## [Exercise brief]
Search the data for the string "senioris" and gather each line it is in.

** Opening Information supplied block **

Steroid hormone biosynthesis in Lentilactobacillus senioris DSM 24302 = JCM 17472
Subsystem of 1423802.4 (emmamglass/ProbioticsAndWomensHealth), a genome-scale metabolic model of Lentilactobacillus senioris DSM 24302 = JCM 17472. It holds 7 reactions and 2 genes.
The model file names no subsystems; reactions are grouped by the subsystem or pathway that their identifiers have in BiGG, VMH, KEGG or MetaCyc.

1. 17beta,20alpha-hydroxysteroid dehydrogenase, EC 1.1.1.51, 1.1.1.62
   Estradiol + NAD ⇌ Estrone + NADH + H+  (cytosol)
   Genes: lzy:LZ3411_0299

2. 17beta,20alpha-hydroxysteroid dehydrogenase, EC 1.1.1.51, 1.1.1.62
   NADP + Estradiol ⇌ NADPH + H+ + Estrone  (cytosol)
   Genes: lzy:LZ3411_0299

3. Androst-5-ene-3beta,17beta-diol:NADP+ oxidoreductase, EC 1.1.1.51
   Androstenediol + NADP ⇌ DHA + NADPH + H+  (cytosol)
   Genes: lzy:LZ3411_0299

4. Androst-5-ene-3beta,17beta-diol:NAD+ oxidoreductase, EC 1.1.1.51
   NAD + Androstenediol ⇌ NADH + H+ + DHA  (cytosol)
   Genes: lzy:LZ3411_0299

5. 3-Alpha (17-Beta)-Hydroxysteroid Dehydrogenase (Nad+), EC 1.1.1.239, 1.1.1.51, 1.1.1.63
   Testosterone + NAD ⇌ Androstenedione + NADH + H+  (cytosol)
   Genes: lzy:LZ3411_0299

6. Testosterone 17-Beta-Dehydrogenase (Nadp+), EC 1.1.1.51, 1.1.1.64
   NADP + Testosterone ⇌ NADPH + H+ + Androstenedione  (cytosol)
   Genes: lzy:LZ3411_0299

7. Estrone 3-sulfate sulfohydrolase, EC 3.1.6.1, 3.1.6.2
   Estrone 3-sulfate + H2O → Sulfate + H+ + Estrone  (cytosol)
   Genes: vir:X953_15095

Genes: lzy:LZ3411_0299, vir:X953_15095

** Closing Information supplied block **

## [Result for this exercise]
Steroid hormone biosynthesis in Lentilactobacillus senioris DSM 24302 = JCM 17472
Subsystem of 1423802.4 (emmamglass/ProbioticsAndWomensHealth), a genome-scale metabolic model of Lentilactobacillus senioris DSM 24302 = JCM 17472. It holds 7 reactions and 2 genes.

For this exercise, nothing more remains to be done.